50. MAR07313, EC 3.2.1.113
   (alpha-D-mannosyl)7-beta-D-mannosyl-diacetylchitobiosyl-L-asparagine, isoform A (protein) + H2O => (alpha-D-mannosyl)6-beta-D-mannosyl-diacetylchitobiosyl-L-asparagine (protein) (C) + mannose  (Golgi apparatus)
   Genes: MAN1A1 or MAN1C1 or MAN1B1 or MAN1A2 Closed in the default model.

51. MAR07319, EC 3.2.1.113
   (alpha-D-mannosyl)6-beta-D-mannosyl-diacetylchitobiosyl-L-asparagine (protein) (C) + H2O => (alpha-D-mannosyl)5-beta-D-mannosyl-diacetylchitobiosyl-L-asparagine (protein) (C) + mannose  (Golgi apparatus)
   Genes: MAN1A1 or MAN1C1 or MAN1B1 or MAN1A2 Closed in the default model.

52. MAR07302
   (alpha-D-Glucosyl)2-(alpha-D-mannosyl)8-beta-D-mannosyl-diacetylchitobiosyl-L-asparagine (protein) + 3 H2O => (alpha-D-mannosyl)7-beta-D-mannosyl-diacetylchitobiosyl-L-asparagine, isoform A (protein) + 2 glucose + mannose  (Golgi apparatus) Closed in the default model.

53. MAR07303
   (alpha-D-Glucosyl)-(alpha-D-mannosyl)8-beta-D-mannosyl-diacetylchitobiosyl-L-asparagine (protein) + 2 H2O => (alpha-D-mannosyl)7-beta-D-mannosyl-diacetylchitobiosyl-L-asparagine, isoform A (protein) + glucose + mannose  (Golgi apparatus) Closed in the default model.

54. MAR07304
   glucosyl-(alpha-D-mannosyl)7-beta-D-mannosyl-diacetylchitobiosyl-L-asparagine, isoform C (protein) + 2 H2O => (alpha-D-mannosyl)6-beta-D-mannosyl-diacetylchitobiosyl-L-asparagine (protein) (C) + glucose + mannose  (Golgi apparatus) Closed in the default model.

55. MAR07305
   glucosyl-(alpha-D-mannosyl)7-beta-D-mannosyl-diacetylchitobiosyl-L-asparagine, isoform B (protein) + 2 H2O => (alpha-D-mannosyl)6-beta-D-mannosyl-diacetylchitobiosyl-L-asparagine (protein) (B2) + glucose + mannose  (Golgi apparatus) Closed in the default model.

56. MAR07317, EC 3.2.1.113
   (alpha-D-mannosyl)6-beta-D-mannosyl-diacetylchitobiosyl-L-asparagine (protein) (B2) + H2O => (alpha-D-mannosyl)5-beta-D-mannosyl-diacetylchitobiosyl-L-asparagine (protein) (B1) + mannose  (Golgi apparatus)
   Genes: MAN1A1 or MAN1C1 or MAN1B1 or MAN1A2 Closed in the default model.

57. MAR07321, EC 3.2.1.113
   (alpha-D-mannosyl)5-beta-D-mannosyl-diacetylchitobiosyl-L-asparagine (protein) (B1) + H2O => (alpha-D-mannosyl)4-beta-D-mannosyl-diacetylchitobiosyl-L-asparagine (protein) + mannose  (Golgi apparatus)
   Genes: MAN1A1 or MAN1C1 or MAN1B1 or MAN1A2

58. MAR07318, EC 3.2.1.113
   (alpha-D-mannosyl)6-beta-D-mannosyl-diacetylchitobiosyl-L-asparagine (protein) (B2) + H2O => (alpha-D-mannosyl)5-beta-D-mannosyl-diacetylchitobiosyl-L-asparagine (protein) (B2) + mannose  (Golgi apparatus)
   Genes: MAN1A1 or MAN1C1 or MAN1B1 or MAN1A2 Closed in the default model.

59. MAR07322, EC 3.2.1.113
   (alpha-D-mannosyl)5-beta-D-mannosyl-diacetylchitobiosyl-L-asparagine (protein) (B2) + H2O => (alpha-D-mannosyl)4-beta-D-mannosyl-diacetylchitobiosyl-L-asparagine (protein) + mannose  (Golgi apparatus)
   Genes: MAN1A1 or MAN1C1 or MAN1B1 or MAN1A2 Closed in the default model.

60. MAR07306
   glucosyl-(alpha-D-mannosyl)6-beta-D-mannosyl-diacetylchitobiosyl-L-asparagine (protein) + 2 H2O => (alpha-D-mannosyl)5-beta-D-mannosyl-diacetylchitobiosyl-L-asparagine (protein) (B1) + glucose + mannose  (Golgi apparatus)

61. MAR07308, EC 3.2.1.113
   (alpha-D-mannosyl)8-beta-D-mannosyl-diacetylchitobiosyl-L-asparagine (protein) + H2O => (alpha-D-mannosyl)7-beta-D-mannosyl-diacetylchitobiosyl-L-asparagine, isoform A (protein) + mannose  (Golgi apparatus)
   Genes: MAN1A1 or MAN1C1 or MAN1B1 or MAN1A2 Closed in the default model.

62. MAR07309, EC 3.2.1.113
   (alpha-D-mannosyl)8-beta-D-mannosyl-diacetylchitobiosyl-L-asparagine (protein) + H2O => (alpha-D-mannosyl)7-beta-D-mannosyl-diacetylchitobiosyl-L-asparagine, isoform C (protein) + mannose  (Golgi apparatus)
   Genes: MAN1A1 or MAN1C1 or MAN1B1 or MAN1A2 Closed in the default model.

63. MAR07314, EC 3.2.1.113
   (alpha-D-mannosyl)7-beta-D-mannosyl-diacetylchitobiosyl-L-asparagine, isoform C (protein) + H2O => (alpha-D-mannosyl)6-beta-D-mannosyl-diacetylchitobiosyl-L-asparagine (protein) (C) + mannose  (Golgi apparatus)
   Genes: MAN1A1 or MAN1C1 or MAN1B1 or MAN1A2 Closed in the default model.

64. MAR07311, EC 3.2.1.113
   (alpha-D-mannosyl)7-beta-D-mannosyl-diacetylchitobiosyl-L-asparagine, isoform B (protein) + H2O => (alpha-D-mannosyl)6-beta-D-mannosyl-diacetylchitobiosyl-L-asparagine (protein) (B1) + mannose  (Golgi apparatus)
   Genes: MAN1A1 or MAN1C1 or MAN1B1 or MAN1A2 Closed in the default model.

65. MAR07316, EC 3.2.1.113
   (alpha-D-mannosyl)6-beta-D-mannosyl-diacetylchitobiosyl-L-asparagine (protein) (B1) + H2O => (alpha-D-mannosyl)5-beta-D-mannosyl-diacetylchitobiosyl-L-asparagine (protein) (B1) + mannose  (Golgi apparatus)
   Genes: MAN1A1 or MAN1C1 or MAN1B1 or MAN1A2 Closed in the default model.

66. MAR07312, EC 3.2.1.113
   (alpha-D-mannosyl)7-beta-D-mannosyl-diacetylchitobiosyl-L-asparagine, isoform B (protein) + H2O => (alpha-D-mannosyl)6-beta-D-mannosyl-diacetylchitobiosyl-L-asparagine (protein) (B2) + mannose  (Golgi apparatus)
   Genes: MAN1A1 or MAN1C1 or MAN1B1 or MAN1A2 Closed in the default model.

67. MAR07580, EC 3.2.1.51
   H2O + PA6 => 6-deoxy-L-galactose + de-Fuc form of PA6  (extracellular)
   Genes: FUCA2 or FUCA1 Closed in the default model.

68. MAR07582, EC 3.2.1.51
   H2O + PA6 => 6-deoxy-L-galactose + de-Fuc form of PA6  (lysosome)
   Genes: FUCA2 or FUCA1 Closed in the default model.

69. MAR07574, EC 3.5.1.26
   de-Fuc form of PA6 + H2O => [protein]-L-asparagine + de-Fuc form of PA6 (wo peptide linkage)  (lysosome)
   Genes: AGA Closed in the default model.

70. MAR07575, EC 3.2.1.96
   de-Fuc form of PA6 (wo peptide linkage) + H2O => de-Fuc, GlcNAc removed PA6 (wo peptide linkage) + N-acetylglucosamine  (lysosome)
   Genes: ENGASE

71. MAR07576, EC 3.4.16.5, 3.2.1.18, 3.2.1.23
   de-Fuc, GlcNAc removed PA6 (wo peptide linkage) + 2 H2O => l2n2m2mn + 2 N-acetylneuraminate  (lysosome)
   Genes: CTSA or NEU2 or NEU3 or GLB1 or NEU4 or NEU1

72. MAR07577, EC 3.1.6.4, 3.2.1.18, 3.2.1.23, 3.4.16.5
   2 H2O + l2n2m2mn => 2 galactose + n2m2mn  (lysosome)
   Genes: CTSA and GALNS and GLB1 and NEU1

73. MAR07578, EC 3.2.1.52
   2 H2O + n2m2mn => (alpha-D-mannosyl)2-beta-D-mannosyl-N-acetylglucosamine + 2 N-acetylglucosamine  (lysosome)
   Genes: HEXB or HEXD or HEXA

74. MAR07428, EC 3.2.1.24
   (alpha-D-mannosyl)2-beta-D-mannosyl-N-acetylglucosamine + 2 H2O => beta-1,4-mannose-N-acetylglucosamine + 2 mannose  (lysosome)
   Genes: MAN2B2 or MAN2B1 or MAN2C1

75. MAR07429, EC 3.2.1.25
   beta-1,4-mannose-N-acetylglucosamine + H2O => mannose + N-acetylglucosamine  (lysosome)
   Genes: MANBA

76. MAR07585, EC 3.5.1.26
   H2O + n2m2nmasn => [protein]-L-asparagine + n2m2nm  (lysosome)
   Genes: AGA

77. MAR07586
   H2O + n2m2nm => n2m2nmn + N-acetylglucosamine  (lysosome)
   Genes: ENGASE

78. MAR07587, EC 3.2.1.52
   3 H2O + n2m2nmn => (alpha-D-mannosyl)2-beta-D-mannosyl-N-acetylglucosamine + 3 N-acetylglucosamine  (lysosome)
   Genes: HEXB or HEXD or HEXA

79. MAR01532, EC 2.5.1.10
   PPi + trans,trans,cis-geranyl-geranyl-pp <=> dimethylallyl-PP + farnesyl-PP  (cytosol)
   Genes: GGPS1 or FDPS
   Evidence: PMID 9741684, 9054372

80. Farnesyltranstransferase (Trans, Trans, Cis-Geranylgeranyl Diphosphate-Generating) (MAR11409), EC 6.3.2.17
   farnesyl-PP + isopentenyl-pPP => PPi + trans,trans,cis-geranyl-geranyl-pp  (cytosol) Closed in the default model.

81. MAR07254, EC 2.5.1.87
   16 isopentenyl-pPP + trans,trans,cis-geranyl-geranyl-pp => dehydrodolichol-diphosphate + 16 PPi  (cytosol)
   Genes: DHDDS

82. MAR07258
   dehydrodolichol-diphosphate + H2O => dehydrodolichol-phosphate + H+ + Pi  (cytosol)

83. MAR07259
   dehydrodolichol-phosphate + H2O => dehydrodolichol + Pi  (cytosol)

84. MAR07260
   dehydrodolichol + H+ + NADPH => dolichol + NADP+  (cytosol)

────────────────────

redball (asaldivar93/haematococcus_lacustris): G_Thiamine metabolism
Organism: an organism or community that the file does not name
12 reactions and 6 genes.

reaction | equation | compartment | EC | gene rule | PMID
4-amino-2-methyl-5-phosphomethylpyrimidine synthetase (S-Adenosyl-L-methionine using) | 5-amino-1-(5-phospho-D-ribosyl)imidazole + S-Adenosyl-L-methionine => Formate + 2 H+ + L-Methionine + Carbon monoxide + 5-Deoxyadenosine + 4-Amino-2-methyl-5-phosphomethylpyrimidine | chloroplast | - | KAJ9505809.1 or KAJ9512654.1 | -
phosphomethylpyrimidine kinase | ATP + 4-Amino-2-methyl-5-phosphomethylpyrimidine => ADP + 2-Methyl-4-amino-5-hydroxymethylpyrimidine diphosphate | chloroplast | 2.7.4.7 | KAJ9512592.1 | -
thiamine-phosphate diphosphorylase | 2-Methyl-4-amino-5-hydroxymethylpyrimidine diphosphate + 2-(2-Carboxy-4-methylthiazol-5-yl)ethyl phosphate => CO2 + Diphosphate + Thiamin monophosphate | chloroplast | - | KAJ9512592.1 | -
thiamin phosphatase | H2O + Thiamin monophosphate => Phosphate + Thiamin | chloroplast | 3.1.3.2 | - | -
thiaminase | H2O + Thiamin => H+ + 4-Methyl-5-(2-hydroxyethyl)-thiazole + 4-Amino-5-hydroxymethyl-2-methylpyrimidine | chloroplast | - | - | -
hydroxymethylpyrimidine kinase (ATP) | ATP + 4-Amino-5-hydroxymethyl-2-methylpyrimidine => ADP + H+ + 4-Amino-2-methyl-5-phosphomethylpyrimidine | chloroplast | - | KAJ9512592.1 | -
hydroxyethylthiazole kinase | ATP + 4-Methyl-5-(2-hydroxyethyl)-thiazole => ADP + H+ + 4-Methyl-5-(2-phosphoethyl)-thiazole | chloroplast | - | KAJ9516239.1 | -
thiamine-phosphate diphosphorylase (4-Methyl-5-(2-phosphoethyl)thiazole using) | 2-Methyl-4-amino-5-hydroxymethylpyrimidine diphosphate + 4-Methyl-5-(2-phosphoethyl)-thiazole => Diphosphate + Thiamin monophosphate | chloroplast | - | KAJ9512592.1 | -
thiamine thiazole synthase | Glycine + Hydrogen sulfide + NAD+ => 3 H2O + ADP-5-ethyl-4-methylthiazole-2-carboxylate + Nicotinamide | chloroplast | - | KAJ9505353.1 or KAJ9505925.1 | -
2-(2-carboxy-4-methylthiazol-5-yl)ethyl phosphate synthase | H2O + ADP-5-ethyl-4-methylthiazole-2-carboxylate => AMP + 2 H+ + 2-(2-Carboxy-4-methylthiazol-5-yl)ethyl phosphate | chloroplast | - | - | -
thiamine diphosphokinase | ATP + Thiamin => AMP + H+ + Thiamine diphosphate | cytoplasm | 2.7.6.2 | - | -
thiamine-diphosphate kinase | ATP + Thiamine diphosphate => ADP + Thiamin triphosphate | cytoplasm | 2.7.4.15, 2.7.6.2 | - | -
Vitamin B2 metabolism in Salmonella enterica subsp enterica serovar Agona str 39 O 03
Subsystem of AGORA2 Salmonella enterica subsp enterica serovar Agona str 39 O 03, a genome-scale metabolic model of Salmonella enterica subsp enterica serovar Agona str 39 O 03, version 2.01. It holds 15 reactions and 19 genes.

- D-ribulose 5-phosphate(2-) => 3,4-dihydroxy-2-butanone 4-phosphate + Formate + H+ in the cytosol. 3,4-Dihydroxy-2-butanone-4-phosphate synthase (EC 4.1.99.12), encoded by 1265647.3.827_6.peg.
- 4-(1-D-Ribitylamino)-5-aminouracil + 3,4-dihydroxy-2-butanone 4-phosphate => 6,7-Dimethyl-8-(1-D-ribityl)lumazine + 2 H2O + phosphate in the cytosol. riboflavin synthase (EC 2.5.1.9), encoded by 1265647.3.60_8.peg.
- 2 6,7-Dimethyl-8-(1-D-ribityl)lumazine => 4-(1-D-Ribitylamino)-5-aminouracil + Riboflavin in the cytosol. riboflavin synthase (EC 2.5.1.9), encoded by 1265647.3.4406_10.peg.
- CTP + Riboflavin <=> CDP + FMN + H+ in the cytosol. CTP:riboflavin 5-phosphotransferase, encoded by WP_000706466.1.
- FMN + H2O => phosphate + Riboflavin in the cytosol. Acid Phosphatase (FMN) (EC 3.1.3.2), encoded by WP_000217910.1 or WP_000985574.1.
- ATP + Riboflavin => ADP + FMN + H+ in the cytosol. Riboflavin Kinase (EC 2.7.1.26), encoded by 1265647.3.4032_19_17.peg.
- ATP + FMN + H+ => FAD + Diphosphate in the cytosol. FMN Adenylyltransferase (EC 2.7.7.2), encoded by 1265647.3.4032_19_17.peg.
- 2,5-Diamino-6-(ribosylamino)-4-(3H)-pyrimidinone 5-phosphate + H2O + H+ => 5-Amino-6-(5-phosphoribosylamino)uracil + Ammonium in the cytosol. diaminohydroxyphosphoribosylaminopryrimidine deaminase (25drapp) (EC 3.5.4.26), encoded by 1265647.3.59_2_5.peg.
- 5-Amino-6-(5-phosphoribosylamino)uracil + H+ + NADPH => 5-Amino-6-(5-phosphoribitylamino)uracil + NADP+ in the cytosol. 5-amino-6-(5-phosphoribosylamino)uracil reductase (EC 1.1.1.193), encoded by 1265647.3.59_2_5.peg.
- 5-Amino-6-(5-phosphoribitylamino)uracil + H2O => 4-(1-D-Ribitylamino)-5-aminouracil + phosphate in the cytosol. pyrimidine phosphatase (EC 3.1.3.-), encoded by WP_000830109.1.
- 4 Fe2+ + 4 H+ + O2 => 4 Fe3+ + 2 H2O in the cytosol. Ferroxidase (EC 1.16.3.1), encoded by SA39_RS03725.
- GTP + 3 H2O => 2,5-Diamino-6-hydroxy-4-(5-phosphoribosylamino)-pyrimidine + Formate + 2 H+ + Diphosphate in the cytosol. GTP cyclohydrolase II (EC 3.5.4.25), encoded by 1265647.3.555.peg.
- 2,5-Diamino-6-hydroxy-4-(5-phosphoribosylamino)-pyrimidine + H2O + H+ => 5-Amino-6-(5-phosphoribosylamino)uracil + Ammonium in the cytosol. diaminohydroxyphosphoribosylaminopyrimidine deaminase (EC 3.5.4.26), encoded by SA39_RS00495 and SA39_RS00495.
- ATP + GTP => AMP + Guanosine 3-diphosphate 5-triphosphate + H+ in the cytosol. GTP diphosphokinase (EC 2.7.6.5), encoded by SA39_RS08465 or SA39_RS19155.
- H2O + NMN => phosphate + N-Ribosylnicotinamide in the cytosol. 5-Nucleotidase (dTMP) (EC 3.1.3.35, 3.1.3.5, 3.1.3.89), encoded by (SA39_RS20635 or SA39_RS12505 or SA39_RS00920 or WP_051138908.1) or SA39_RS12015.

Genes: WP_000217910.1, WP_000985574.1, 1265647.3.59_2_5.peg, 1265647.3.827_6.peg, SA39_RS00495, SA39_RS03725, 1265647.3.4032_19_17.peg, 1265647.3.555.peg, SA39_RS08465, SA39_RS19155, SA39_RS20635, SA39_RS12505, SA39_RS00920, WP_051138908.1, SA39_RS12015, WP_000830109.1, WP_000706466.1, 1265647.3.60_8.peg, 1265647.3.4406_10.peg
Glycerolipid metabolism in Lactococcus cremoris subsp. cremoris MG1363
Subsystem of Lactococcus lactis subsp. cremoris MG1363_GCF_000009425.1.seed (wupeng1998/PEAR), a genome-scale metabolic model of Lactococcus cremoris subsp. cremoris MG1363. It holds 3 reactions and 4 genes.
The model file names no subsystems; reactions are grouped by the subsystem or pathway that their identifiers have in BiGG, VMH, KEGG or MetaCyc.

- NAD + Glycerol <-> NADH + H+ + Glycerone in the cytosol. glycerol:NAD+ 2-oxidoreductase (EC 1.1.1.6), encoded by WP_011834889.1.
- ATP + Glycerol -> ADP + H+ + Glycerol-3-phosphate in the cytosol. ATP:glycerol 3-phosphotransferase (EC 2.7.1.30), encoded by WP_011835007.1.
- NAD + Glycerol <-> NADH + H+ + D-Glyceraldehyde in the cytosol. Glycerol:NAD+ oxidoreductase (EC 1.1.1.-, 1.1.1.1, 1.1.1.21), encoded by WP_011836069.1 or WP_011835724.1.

────────────────────

Problem to work on: Tally how many lines of the material contain the word "Lactococcus". The answer must be the number and nothing else.

Answer to this problem: 2